Patent Application
20140116752
The present disclosure relates generally to aircraft fire seals, and particularly to a fire seal grommet for a lower firewall plate in an aircraft.
Modern aircraft engines, such as those incorporated in commercial aircraft, include a gas turbine engine core surrounded by an engine nacelle. In order to control the engine core, a wiring harness provides electrical connections between multiple varied gas turbine engine systems and to at least one aircraft controller. Access to both the wiring harness and the engine core is provided by an access hatch on the engine nacelle. The wiring harness runs wire bundles through the engine, adjacent to the engine core.
In order to prevent engine fires from travelling from a first engine component to a second engine component along the wire bundle pathways, fire seals separate the various engine components from each other. Fire seals are located in both the engine core and within the nacelle. The Fire seal located where the nacelle doors close together are referred to as a “lower firewall” and necessarily must accommodate wiring bundles passing through the engine and connecting the various engine components.
According to an exemplary embodiment of this disclosure, among other possible things a gas turbine engine includes, an engine core, a nacelle at least partially surrounding the engine core, a wiring harness located at least partially in the nacelle, the wiring harness comprises electrical leads connecting to multiple engine core components, a fire seal sealing a wire harness passageway in the nacelle, the fire seal comprises at least one grommet, and the at least one grommet is constructed of a plurality of layers.
In a further embodiment of the foregoing gas turbine engine, each of the plurality of layers has a uniform thickness.
In a further embodiment of the foregoing gas turbine engine, the plurality of layers comprises at least a first plurality of layers having a planar cross section normal to the thickness and a second plurality of layers having a planar cross section normal to the thickness, the planar cross section of the first plurality of layers has a first shape and the planar cross section of the second plurality of layers has a second shape different from the first shape.
In a further embodiment of the foregoing gas turbine engine, the plurality of layers are stacked adjacent to each other such that a planar face of each layer, normal to the thickness, contacts a planer face, normal to the thickness, of an adjacent layer.
In a further embodiment of the foregoing gas turbine engine, each of the plurality of layers includes at least a first wire harness hole aligned with the thickness, and each of the first wire harness holes are aligned to form a through hole in the fire seal grommet.
In a further embodiment of the foregoing gas turbine engine, each of the layers further includes a harness installation gap extending from each of the at least one holes to an outer circumferential edge of the layer, and each of the harness installation gaps is clamped closed when the wiring harness is fully installed.
In a further embodiment of the foregoing gas turbine engine, each of the at least one grommets includes a cut out region for accommodating a fire seal feature, and the cut out region results in a complex three dimensional geometry.
In a further embodiment of the foregoing gas turbine engine, each of the layers comprises a fire retardant rubber layer.
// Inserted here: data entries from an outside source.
One subsystem of Model Exported from COBRA Toolbox (emilpaulitz/PCM), a genome-scale metabolic model of an organism or community that the file does not name: 8 reactions and 7 genes.

reaction | equation | compartment | EC | gene rule | PMID
1-(5-phospho-D-ribosyl)-ATP:diphosphate phospho-alpha-D-ribosyl-transferase | Diphosphate, Pyrophosphate + 1-(5-Phospho-D-ribosyl)-ATP <=> Adenosine 5-triphosphate + 6 H+, proton + 5-Phosphoribosyl 1-pyrophosphate | chloroplast | 2.4.2.17 | ATSus_1_1G18610 or ATSus_1_1G52210 | -
5-Amino-2-oxopentanoate:2-oxoglutarate aminotransferase | alpha-Ketoglutarate, 2-Oxoglutarate + H+, proton + L-Histidinol phosphate <=> Glutamate + 3-(Imidazol-4-yl)-2-oxopropyl phosphate | chloroplast | 2.6.1.9 | ATSus_1_1G63880 | -
L-histidinol-phosphate phosphohydrolase | H2O, water + L-Histidinol phosphate => Orthophosphate + 2 H+, proton + L-histidinol | chloroplast | 3.1.3.15 | - | -
D-erythro-1-(Imidazol-4-yl)glycerol 3-phosphate hydro-lyase | D-erythro-1-(Imidazol-4-yl)glycerol 3-phosphate => H2O, water + 3-(Imidazol-4-yl)-2-oxopropyl phosphate | chloroplast | 4.2.1.19 | ATSus_1_3G31660 or ATSus_1_4G22090 | -
Phosphoribosyl-ATP pyrophosphohydrolase | H2O, water + 1-(5-Phospho-D-ribosyl)-ATP => Diphosphate, Pyrophosphate + 3 H+, proton + Phosphoribosyl-AMP | chloroplast | 3.6.1.31 | ATSus_1_1G38460 | -
1-(5-phospho-D-ribosyl)-AMP 1,6-hydrolase | H2O, water + Phosphoribosyl-AMP => 5-(5-Phospho-D-ribosylaminoformimino)-1-(5-phosphoribosyl)-imidazole-4-carboxamide | chloroplast | 3.5.4.19 | ATSus_1_1G38460 | -
N-(5'-phospho-D-ribosylformimino)-5-amino-1- (5''-phospho-D-ribosyl)-4-imidazolecarboxamide ketol-isomerase; | 5-(5-Phospho-D-ribosylaminoformimino)-1-(5-phosphoribosyl)-imidazole-4-carboxamide => N-(5'-Phospho-D-1'-ribulosylformimino)-5-amino-1-(5''-phospho-D-ribosyl)-4-imidazolecarboxamide | chloroplast | 5.3.1.16 | - | -
5-[(5-phospho-1-deoxy-D-ribulos-1-ylamino)methylideneamino]-1-(5-phospho-beta-D-ribosyl)imidazole-4-carboxamide D-erythro-1-(imidazol-4-yl)glycerol 3-phosphate-lyase (L-glutamine-hydrolysing; 5-amino-1-(5-phospho-beta-D-ribosyl)imidazole-4-carboxamide-forming) | Glutamine + N-(5'-Phospho-D-1'-ribulosylformimino)-5-amino-1-(5''-phospho-D-ribosyl)-4-imidazolecarboxamide => Glutamate + 3 H+, proton + D-erythro-1-(Imidazol-4-yl)glycerol 3-phosphate + 5-amino-1-(5-phospho-D-ribosyl)imidazole-4-carboxamide | chloroplast | 4.3.2.10 | ATSus_1_4G34050 | -

Genes: ATSus_1_1G18610, ATSus_1_1G52210, ATSus_1_1G63880, ATSus_1_3G31660, ATSus_1_4G22090, ATSus_1_1G38460, ATSus_1_4G34050

Subsystem: MetaCyc:L-histidine biosynthesis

According to an exemplary embodiment of this disclosure, among other possible things a grommet for an aircraft fire seal includes, a plurality of grommet layers, each of the layers has a thickness and complex geometry face normal to the thickness.
In a further embodiment of the foregoing grommet, each of the plurality of layers has the same thickness.
In a further embodiment of the foregoing grommet, the plurality of layers includes at least a first plurality of layers having a planar cross section normal to the thickness and a second plurality of layers having a planar cross section normal to the thickness, the planar cross section of the first plurality of layers has a first shape and the planar cross section of the second plurality of layers has a second shape different from the first shape.
In a further embodiment of the foregoing grommet, the plurality of layers are stacked adjacent to each other such that a planar face of each layer, normal to the thickness, contacts a planer face, normal to the thickness, of an adjacent layer.
In a further embodiment of the foregoing grommet, each of the plurality of layers includes at least a first wire harness hole aligned with the thickness, and each of the first wire harness holes are aligned to form a through hole in the fire seal grommet.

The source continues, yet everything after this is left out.